*Requirement*
From the entries below, copy out every line with "recombination" in it.

[Supplied entries Boundary: Start]

# HP_COMPLETE_OR_NEAR_COMPLETE_ABSENCE_OF_SPECIFIC_ANTIBODY_RESPONSE_TO_TETANUS_VACCINE

Organism: Homo sapiens
Source: MSigDB 2026.2.Hs, Human Phenotype Ontology

Complete or near-complete absence of specific antibody response to tetanus vaccine. The inability to synthesize postvaccination antibodies against a tetanus antigen, as measured by antibody titer determination following vaccination. []

Members (17):
- AICDA (activation induced cytidine deaminase)
- ALG12 (ALG12 alpha-1,6-mannosyltransferase)
- ARHGEF1 (Rho guanine nucleotide exchange factor 1)
- CD247 (CD247 molecule)
- CD81 (CD81 molecule)
- CORO1A (coronin 1A)
- DCLRE1C (DNA cross-link repair 1C)
- IL27RA (interleukin 27 receptor subunit alpha)
- MALT1 (MALT1 paracaspase)
- POLD1 (DNA polymerase delta 1, catalytic subunit)
- RAG1 (recombination activating 1)
- RAG2 (recombination activating 2)
- SEC61A1 (SEC61 translocon subunit alpha 1)
- SHARPIN (SHANK associated RH domain interactor)
- TNFRSF9 (TNF receptor superfamily member 9)
- TRAF3 (TNF receptor associated factor 3)
- ZAP70 (zeta chain of T cell receptor associated protein kinase 70)

Exact source: HP:0410295
TM9SF4, FBL, NOL8, ZGPAT, MBD3, GK, DLST, PACSIN2, RABGGTA, ZNF121, ZNF345, APOC2, AFG3L1P, HSPA8, ADSL, CYBC1, ZNF444, NOP2, NAGPA, YBX1, FAM209A, PSMA4, TNRC18, SEPTIN10, PTP4A1,
STX10, MIR6728, AGFG2, ZC3H4, FMNL2, CCS, TUBB, CFL1, U2SURP, MREG, FOXP4, POLR3GL, ACP1, TEAD3, YWHAQ, WBP11, CYP4F3, MIR3605, PIK3CD, CHMP6, RREB1, UBE2G2, RNF31, CCDC86, RBBP4,
MRPL33, WDR1, MTF2, CTNNB1, CCNG1, TRIM71, DNAJA2, CIRBP, SLC19A1, DYNC1I2, AGPAT3, CBX3, SINHCAF, PDIA6, EIF5B, CBR4, RPL35, GPN2, AIMP1, SLCO4A1, MXD4, RPL21, TGOLN2, SYVN1, ZNF800,
GLUD1, H3-3A, UQCRB, RRP1B, SENP3-EIF4A1, PRRC2B, GMFB, SLC50A1, YDJC, SNHG3, PMS1, TNFRSF1A, CNTROB, VPS29, PKDCC, WBP2, SLC5A6, BRD3, ZSCAN29, FANCI, B4GALT2, TRIM39-RPP21, LMTK1, SORBS3, PHF1,
BIRC7, PIAS4, BCOR, ZNF326, SCRIB, ZC3H18, RNU6ATAC, SRSF11, TLE1, RNU6-4P, DDRGK1, DTX3, HNRNPDL, L3MBTL3, GID8, P4HB, MYO1B, SLC26A1, TNKS2, DYNLRB1, SDHAP1, NACA, ACTN4, FXYD1, TBCA,
SEC31A, VPS28, CHMP1A, BTBD3, CRACR2B, ZNF282, RARA, INO80, MAU2, UNC13D, ANKRD10, NAA10, HMGB2, WDR5, KIF1C, AGO1, RPS11, NVL, HES1, MLXIP, RMND1, POLR2F, TEPSIN, VAMP3, RPL30,
ASPSCR1, CSTF1, VIRMA, WAC, MAP4K4, CHST13, FAM20A, DDX5, TF, USP8, GORASP2, MRPL43, DNAJC10, BRWD1, RALGDS, WFS1, HOOK2, HNRNPD, MORF4L1, PPP2R2D, WDR55, DYNC2I1, NCKIPSD, PTPN1, BST2,
SNORD68, RETREG2, MAPKAPK2, SRSF7, NUBP2, CIC, CDC34, STIP1, GSR, SUB1, F3, SNHG17, IGFBP1, NUFIP2, AURKB, PIP4P1, CDK5RAP1, GNPNAT1, ZNF354A, MYBBP1A, CAP2, POLG, PIK3R2, ACTG1, BZW1,
PTBP1, AGRN, MIER2, PREB, PLSCR3, ARPC2, SPECC1L, LARP4, MPHOSPH9, TCIRG1, KLHDC4, ITPRID2, PEDS1-UBE2V1, MRPS26, CCDC71, AMDHD2, ATP5F1D, TUBG1, ANKHD1-EIF4EBP3, MLX, STK25, ANXA4, LASP1, GPR108, PPT2,
RPS15, IPO4, ARFRP1, VAV2, FAM168B, DNAJB6, TYW1, VMA22, SNHG14, ZNF432, UNK, CITED2, PDXK, RPL27, PLEKHG3, VKORC1, RPS15A, HDAC11, STUB1, ZNF511, TUBA1B, IQCB1, SRPK1, SPATA20, ARHGEF2,
AHSG, DAGLB, RPL37A, HSPA9, GPI, G6PC1, MAP3K3, ENPP1, PPP2R5D, TAP2, SUPT16H, HSP90AB2P, PITPNB, IPO7, CCN2, JMJD4, ETV5, OTX1, CALU, HEPACAM, KDM2B, OGDHL, CASC3, RPLP2, NBPF15,
SULT2A1, F11, TTC38, ZPR1, GREB1, NME1, STAU1, POLR2H, HAUS5, COQ10A, CRLS1, MIR6815, COG7, DENND5A, PABPN1, SLX1A-SULT1A3, DHX9, PPIG, ACLY, RPL23, CTSD, FASTK, MYL6B, UQCRQ, WTAP,
HSD17B4, MAF1, PNPLA6, EEF2, ERF, DVL1, CTBP1, FAM50A, RPL15, ATP6V0A1, PLK1, DDX1, PABPC1L, BCAR1, MRI1, XPO6, PSMC6, VEGFA, MIR943, HMGN1, PFN1, SRSF10, NOP56, DOCK6, ORC6,
PRKDC, GTF3C2-AS2, HYAL2, HSPG2, DDAH2, SMLR1, KHDC4, ETF1, CBX1, LRP5, RPL13, KNOP1, SLC43A1, RHOC, PSMD4, STMN1, HS6ST1, VPS37C, CHRD, LINC00910, VSIG10L, PYCR2, EHMT1, RNF44, RNASEK-C17orf49,
SART3, FOS, FYTTD1, MTHFD1L, MST1, VPS54, SGSM2, BCL3, ACADSB, PSMA7, PKD1P6-NPIPP1, HIF1A, SUPT4H1, SORBS1, ARF5, TLK1, SLC25A3, TESC, PTTG1IP, BCAP31, PNPLA2, AHCY, TIMM44, NAP1L1, POLE4,
AGPAT1, MIR3916, PTMS, NISCH, TRMU, PUM1, RPS19, GLOD4, SLC4A2, PRPSAP2, DOT1L, PRDX5, PICALM, NPEPL1, HPR, MNMIP1, RAPGEF1, ABHD16A, FARSA, MALT1, MYH10, WWC2, YTHDF2, GOLGB1, SMARCC2,
RBM14-RBM4, PANK2, GABPB1-AS1, PCSK9, FBXL19, FNTA, ANP32B, ASNSD1, PHF23, TFR2, APOL2, SARDH, WDR4, ERCC2, DCP1A, ZNF581, PTP4A3, UBE2C, NDUFS8, PWWP3A, TOMM34, ATAD3B, RPL31, ZNF768, WEE1,
ABLIM1, NFKBIA, SLC29A4, MRPL38, ORC4, CARS2, GUCD1, UBE2I, KATNB1, ZNF512B, SPG7, CFAP298-TCP10L, TOP1MT, TNFRSF10B, CBX2, PDF, PLOD3, GRINA, BMS1, ADAR, SCAF4, HSPE1, RPL17-C18orf32, MSH6, THBS1,
UPF3A, PPM1G, TMBIM6, BAIAP2L1, ENY2, CHMP4B, EGLN3, TSEN54, DNAJC5, GRPEL1, BCCIP, OXA1L, TOMM20, CDS2, MIR6835, ENTPD4, CSNK1D, MIR6730, MRTO4, JPT1, CNOT8, TBL2, ABCC1, SLC17A9, ATP6V1G2-DDX39B,
ATP5MC3, MTREX, UPF3B, SKA3, EP300, SSBP4, BCL2L1, QSOX2, DPAGT1, MRPL45, SH3D19, FBRS, INF2, NUDC, RPL41, ATP5MJ, PCBP2, RPL36, RPL27A, RPS24, ZNF318, RAD54L, TMEM14B, YIPF3, PANK4,
RFNG, COPG1, AKIRIN1, EVA1A, MRPL10, DGCR8, EIF3B, RPL10, TRAPPC14, DNAJC11, RAB40C, PDIA3, SNHG4, MYO19, RUSC1, CAMK2G, FBXO41, NAV2, VARS2, TMED9, GOLPH3, GAA, HNF1A, ANGPTL4, ARPP19,
ABCC6, PLEKHA5, DNAJA1, BRD1, MIR3064, CCNK, BTF3, HIRA, CHORDC1, TPM4, EIF2AK1, WDR33, ZC3H14, B4GALT3, SEC16A, PYCR1, VMP1, ATP5F1C, STX16, LRRFIP1, DOCK1, ATN1, MIR636, SETD5, MCM3,
TSPAN14, RANBP2, CHD4, MGRN1, TP53RK, WDR81, ANXA2, FBXL3, TOR1A, TAX1BP1, ZNF689, MVB12B, ERCC1, PPP1R12A, LINC01572, RTEL1, FDXR, IER3, PSRC1, CAMK2N1, PPAN-P2RY11, ACAA1, AKR1C3, MRPS9, INTS4,
MTA1, OIP5-AS1, GAS5, PDLIM7, ETFB, TUT4, ERO1A, SELENOW, RXRA, MAGI1, NT5DC2, ACTB, STAG3L5P-PVRIG2P-PILRB, SCAF1, CCNYL1, BYSL, AXIN1, GDPD5, DGUOK, GDI1, POLR2E, DYRK2, OSBPL9, ATXN2L, CISD3,
CCNL1, SRRM2, JPT2, UBE2B, PRR5-ARHGAP8, MRRF, CCNL2, TLK2, MCM2, DSP, PHLDB3, ACAP3, HNRNPU, HNRNPK, MIR761, SQSTM1, ZNF217, XYLT2, MSH5, GRAMD1A, ZNF561, RNU6-6P, VEZF1, MAFA-AS1, TTLL4,
NUP153, TMCO6, KPNB1, NIFK, CRYZL2P-SEC16B, EPN1, ETS2, TCF3, VPS33B, EIF3J, PPP4R3A, UBQLN4, FLNA, NAT10, SMG1, CBX4, NCOA4, FST, CD2AP, SDC1, KANSL3, ACVR2B, ACTR5, CIRSR, USP35,
TFRC, SH2B1, BAG6, AMBRA1, YKT6, DPH7, PTPN12, FABP1, CNNM3, E2F4, UBXN1, EPB41L4A-AS1, HNRNPH3, APOL1, PHF19, MRPS23, GHITM, QPRT, GTF3C5, RPN1, LINC00261, AKT2, SLC22A23, HAGH, ZNRF1,
TPT1-AS1, CRIP3, TNRC6A, SRSF4, C19orf53, FREM1, CNPY2, UCK1, RPS16, CHMP5, DDX17, SNRPE, RPS18, BAZ1A, GOLGA7, NELFB, KLF6, CEP95, CHKA, COA4, LMAN1, NADSYN1, MLLT10, AMMECR1L, ASH1L,
SP3, MAT2A, ABCD3, TRIM25, SLC26A6, RAB2B, MRPL27, DDX39B, MOK, STX7, CYTH1, ZBED6, POLDIP2, FBXO11, C11orf98, ZNF500, SNRPC, CKS2, KDM2A, SCD, SKP1, PA2G4, JTB, FASN, NOLC1,
CFLAR, ZNF629, RNU6-39P, E4F1, ZFP36L1, ARMH4, NOP53, CNBP, PPP6R2, WDR75, USP34, STK11, RNF122, ZNF202, ITPR2, NUCLEOLIN, ASGR2, CDV3, GYG2, C5, AOPEP, UGT2B10, DHFR, ZFP36L2, KMT2D,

[Supplied entries Boundary: End]

*Output below*
- RAG1 (recombination activating 1)
- RAG2 (recombination activating 2)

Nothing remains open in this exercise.